Entries taken from a collection:
• • • •

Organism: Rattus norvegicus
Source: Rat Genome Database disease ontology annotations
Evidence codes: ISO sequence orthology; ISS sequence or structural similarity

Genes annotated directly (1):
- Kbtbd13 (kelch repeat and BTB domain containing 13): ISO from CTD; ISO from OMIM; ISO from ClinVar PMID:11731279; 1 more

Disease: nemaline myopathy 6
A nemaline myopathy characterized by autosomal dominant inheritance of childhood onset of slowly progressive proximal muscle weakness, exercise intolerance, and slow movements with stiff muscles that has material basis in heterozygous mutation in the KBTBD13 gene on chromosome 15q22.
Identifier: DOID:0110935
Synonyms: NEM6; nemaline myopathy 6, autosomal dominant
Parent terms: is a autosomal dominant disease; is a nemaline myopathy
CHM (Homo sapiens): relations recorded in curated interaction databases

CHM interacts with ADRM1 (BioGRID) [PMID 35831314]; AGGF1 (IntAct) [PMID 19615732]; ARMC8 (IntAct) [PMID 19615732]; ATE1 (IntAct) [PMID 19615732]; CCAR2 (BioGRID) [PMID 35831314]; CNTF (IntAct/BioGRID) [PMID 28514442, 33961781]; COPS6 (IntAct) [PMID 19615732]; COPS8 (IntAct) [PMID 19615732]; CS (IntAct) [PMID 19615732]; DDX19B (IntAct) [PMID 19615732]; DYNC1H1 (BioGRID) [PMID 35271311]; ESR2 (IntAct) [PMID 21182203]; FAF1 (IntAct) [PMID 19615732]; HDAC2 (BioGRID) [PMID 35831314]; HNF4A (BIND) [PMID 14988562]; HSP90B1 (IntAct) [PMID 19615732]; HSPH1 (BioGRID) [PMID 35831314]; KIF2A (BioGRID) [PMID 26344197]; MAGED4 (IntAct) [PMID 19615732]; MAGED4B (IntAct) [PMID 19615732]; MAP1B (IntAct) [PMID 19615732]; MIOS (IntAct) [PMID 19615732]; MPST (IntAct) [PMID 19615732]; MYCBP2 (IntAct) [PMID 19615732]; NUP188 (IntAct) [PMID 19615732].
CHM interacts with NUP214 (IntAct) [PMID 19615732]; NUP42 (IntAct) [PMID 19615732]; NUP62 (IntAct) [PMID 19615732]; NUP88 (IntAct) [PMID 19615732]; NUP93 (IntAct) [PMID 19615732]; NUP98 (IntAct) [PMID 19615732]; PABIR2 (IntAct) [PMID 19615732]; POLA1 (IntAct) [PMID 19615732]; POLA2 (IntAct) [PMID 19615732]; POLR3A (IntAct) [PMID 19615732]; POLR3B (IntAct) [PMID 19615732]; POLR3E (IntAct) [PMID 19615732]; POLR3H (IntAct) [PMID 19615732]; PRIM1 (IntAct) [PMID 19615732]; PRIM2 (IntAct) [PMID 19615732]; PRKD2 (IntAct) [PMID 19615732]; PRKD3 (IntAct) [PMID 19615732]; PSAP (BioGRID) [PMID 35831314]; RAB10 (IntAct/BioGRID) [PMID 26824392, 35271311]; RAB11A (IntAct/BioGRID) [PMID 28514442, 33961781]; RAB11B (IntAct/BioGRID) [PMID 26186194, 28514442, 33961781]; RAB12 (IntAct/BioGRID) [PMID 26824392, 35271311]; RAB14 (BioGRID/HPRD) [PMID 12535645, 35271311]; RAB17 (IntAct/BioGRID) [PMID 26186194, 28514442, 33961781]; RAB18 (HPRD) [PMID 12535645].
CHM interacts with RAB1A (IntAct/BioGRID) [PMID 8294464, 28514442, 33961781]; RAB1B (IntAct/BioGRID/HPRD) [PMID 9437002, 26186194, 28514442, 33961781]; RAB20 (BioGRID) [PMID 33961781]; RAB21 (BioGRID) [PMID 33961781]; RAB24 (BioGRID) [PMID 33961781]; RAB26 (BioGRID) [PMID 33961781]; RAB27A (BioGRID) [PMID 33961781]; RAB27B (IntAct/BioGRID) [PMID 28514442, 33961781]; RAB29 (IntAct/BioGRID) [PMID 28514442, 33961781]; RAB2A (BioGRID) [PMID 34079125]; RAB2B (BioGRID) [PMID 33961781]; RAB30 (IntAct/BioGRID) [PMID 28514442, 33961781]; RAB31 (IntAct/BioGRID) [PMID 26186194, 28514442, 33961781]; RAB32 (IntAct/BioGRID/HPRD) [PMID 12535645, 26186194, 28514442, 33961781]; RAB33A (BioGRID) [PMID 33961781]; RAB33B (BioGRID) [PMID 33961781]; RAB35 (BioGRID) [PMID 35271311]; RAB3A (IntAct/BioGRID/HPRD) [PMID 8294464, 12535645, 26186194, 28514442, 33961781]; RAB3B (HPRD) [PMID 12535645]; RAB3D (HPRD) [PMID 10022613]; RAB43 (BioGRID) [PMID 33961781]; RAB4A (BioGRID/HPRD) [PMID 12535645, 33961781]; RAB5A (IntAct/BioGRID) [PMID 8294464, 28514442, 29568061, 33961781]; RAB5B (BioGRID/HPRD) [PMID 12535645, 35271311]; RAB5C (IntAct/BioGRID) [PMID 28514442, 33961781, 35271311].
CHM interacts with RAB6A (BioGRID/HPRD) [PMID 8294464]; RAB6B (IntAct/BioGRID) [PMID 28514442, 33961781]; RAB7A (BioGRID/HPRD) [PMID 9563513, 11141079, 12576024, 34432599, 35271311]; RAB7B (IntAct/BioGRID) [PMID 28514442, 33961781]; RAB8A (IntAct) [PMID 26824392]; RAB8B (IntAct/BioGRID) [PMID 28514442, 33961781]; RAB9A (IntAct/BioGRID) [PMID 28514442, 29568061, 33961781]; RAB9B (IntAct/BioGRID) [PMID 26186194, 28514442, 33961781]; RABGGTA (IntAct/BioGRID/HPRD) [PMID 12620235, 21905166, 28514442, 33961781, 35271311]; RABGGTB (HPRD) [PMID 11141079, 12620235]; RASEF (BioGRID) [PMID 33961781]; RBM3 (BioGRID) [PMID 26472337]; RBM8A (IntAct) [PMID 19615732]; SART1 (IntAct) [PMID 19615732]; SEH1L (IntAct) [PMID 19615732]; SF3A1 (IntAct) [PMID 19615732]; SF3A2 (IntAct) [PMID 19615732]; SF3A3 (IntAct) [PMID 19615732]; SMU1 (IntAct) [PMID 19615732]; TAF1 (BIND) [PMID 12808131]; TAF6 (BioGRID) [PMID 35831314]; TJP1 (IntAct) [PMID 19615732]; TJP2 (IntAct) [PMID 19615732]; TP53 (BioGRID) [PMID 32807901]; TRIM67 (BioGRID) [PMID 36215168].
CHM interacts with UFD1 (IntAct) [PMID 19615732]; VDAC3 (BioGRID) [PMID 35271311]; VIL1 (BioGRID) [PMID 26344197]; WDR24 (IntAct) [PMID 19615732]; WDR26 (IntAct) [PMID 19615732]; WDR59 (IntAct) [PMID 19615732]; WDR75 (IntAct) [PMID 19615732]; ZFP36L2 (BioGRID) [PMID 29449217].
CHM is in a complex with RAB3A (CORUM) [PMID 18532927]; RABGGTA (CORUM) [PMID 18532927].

• • • •

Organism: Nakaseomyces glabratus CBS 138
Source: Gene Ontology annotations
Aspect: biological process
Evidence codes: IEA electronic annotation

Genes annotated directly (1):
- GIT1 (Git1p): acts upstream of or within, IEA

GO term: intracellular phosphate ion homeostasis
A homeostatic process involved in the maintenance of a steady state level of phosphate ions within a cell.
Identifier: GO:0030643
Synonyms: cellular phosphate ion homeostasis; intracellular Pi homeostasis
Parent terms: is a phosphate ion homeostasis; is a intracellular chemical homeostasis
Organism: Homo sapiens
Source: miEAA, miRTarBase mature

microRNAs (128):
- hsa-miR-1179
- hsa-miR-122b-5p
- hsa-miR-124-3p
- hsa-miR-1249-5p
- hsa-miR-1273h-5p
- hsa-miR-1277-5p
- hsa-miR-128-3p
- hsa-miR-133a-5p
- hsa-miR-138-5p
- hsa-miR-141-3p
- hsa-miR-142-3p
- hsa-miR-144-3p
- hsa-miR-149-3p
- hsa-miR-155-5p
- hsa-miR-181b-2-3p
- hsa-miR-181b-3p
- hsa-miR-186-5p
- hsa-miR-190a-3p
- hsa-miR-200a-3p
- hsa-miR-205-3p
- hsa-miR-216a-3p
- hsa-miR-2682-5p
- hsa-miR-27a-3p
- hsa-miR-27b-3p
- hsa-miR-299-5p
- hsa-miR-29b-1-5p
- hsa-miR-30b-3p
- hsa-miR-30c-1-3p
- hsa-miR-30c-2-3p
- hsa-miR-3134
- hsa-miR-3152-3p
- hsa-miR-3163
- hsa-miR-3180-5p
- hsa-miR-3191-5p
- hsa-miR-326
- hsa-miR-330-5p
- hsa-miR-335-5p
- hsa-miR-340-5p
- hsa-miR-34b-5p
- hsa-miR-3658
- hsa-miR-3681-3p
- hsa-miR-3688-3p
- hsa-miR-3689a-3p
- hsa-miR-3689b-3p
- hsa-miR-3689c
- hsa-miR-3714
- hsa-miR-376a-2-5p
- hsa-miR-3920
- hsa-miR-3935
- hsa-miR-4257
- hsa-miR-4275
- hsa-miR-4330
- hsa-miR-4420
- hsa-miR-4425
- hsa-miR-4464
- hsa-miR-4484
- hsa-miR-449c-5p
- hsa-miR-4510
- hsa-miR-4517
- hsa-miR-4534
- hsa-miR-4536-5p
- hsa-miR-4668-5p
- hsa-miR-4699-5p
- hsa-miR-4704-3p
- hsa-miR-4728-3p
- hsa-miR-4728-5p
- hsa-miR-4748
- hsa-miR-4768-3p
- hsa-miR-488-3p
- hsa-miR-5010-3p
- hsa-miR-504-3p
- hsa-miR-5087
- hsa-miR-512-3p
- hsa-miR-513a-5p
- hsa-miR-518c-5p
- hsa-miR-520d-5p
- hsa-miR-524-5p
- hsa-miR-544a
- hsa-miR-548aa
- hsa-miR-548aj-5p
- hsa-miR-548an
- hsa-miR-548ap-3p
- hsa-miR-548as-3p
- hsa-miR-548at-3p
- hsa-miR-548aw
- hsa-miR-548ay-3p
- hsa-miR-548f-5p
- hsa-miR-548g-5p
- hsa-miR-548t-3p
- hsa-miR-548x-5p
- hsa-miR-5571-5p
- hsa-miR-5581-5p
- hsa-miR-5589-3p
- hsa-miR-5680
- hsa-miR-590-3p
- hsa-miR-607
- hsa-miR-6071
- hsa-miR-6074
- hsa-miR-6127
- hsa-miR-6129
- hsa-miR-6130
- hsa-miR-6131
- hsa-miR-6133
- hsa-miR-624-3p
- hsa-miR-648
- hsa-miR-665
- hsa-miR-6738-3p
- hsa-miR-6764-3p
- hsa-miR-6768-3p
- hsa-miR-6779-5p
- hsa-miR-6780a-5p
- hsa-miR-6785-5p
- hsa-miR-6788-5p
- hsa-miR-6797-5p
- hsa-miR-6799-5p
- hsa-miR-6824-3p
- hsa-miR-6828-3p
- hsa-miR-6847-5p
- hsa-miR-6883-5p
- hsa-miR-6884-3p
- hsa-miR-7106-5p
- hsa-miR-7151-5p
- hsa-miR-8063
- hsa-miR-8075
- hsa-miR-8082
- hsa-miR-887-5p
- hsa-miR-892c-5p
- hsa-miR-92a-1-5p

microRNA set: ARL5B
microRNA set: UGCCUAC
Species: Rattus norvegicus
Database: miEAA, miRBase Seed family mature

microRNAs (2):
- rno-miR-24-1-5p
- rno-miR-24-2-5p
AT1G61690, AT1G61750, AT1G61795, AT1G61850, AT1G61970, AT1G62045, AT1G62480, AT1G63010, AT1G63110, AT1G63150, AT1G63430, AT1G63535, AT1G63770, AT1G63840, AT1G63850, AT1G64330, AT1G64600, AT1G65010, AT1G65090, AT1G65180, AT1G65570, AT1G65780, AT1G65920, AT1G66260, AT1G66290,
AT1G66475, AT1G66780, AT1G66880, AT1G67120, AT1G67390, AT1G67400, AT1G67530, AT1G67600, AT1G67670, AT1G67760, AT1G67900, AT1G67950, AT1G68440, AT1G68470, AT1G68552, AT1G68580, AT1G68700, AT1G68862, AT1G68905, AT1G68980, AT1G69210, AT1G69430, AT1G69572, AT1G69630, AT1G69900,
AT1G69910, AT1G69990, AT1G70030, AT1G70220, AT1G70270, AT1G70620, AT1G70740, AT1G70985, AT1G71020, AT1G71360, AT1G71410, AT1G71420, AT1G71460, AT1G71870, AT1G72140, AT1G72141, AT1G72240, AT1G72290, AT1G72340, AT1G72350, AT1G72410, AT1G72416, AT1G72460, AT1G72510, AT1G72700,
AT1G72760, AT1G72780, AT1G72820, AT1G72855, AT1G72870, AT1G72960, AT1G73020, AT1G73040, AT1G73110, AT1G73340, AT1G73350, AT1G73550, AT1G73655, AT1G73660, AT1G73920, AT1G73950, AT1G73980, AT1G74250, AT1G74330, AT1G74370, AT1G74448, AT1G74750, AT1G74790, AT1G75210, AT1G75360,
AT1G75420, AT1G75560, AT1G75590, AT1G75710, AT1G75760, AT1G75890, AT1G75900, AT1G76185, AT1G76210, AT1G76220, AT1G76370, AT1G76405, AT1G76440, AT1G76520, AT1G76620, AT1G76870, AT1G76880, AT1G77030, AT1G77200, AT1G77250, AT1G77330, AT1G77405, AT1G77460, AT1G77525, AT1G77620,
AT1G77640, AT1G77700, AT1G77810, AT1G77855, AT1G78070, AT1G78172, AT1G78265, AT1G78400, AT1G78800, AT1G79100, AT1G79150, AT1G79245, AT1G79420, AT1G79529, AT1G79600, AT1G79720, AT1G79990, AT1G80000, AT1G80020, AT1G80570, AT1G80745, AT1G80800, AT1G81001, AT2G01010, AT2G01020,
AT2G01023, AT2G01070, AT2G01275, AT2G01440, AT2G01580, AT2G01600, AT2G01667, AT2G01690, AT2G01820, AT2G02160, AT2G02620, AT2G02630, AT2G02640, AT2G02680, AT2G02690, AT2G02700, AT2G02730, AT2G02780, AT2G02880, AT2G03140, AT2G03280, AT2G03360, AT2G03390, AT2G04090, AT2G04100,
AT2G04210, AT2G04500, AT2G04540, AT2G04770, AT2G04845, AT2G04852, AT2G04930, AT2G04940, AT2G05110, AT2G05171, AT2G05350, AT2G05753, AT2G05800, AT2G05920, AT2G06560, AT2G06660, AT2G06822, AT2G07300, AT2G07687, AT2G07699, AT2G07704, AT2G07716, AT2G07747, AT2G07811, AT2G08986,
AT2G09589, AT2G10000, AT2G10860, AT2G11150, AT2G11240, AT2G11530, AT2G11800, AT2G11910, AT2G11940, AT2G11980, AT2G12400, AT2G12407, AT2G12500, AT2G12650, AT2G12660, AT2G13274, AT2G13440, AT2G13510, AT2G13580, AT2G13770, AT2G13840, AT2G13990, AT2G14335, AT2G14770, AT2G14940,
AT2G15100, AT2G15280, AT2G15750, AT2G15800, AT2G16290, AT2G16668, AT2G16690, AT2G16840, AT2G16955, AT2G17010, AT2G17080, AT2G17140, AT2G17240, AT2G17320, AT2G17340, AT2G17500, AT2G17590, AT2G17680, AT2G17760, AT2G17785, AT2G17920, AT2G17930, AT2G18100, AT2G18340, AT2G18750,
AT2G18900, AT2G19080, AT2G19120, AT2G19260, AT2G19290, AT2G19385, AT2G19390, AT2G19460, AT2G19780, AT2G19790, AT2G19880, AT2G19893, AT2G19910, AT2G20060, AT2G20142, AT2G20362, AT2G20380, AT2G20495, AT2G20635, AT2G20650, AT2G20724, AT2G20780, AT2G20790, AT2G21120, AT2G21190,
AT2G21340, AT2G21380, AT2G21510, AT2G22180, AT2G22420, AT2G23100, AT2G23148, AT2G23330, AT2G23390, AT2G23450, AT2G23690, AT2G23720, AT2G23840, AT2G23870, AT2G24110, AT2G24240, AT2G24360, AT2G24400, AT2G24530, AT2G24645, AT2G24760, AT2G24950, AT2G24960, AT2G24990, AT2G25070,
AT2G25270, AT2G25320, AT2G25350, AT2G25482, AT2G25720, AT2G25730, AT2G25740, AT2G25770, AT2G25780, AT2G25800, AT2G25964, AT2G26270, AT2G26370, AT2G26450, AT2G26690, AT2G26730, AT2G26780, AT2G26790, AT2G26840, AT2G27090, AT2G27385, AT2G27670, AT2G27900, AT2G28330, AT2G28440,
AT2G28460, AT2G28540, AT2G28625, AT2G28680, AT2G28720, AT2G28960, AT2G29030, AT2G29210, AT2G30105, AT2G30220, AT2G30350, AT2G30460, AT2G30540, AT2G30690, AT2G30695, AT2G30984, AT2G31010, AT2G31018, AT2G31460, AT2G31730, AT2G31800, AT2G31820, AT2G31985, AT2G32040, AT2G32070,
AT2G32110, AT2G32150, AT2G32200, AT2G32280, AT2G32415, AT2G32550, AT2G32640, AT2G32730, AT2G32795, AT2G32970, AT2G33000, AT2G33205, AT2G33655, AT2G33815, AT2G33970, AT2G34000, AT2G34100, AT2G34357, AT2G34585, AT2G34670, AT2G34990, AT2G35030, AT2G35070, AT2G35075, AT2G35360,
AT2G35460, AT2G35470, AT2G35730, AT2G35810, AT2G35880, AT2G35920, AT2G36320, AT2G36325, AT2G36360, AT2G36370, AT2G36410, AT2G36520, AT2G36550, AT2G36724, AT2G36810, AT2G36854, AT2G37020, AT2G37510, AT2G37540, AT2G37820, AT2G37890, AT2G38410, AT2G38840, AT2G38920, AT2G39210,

• • • •

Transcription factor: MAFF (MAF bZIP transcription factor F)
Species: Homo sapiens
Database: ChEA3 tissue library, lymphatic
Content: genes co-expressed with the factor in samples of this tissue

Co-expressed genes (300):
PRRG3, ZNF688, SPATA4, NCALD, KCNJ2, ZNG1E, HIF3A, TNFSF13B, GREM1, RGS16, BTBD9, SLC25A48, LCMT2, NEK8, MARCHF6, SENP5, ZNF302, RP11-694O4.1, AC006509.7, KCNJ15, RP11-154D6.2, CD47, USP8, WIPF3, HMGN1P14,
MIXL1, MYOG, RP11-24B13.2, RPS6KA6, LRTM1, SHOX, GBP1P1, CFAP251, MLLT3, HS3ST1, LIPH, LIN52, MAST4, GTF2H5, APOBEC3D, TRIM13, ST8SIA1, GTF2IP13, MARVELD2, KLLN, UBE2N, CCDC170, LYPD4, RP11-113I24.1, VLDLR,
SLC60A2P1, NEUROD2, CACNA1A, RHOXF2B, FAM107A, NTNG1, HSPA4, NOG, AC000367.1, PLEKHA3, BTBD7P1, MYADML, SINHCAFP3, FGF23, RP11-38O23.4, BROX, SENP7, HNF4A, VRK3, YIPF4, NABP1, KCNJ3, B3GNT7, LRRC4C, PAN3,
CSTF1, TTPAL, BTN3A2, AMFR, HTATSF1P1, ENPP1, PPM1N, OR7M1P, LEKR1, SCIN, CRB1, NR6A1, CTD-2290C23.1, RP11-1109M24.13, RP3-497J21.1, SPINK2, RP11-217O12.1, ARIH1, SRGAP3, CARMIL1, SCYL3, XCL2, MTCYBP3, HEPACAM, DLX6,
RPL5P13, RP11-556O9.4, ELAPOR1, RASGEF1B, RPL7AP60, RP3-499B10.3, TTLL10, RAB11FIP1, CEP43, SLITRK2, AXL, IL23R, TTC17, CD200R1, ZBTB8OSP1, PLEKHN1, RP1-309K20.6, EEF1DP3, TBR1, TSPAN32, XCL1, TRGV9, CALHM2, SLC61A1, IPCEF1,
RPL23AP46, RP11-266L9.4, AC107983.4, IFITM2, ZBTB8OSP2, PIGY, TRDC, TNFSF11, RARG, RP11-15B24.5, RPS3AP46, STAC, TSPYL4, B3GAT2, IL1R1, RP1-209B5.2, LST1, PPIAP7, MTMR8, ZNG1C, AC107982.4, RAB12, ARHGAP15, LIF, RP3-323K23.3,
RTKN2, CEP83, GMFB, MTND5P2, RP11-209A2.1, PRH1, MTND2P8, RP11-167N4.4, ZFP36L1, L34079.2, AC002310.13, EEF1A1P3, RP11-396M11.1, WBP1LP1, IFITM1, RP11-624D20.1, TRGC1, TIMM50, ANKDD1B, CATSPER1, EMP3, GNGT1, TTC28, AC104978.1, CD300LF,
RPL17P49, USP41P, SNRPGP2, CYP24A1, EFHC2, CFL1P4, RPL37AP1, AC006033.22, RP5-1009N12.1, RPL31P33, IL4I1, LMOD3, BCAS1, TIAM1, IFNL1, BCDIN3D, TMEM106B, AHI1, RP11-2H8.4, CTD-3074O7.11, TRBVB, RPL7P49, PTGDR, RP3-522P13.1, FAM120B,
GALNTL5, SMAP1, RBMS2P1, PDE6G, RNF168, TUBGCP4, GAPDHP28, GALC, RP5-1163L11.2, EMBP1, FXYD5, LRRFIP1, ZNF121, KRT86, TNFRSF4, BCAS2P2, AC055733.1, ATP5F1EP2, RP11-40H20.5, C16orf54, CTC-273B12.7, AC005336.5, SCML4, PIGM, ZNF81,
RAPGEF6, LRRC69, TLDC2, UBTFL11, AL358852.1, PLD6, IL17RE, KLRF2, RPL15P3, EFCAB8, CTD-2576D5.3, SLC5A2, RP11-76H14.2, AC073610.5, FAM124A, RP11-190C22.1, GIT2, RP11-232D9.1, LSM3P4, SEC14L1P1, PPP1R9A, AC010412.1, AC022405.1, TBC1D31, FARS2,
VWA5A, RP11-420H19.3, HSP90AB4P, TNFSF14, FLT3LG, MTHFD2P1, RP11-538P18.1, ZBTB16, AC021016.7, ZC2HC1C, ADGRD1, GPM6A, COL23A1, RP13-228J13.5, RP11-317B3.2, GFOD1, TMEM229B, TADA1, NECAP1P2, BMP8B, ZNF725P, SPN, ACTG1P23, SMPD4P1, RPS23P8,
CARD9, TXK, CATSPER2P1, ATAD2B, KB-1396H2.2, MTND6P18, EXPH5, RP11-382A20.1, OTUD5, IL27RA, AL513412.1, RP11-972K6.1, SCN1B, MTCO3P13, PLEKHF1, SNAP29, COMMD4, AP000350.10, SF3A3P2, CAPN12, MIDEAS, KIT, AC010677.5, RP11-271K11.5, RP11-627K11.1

• • • •

→ Task brief:
Show every line above in which the word "process" appears.

→ Reply:
Aspect: biological process
A homeostatic process involved in the maintenance of a steady state level of phosphate ions within a cell.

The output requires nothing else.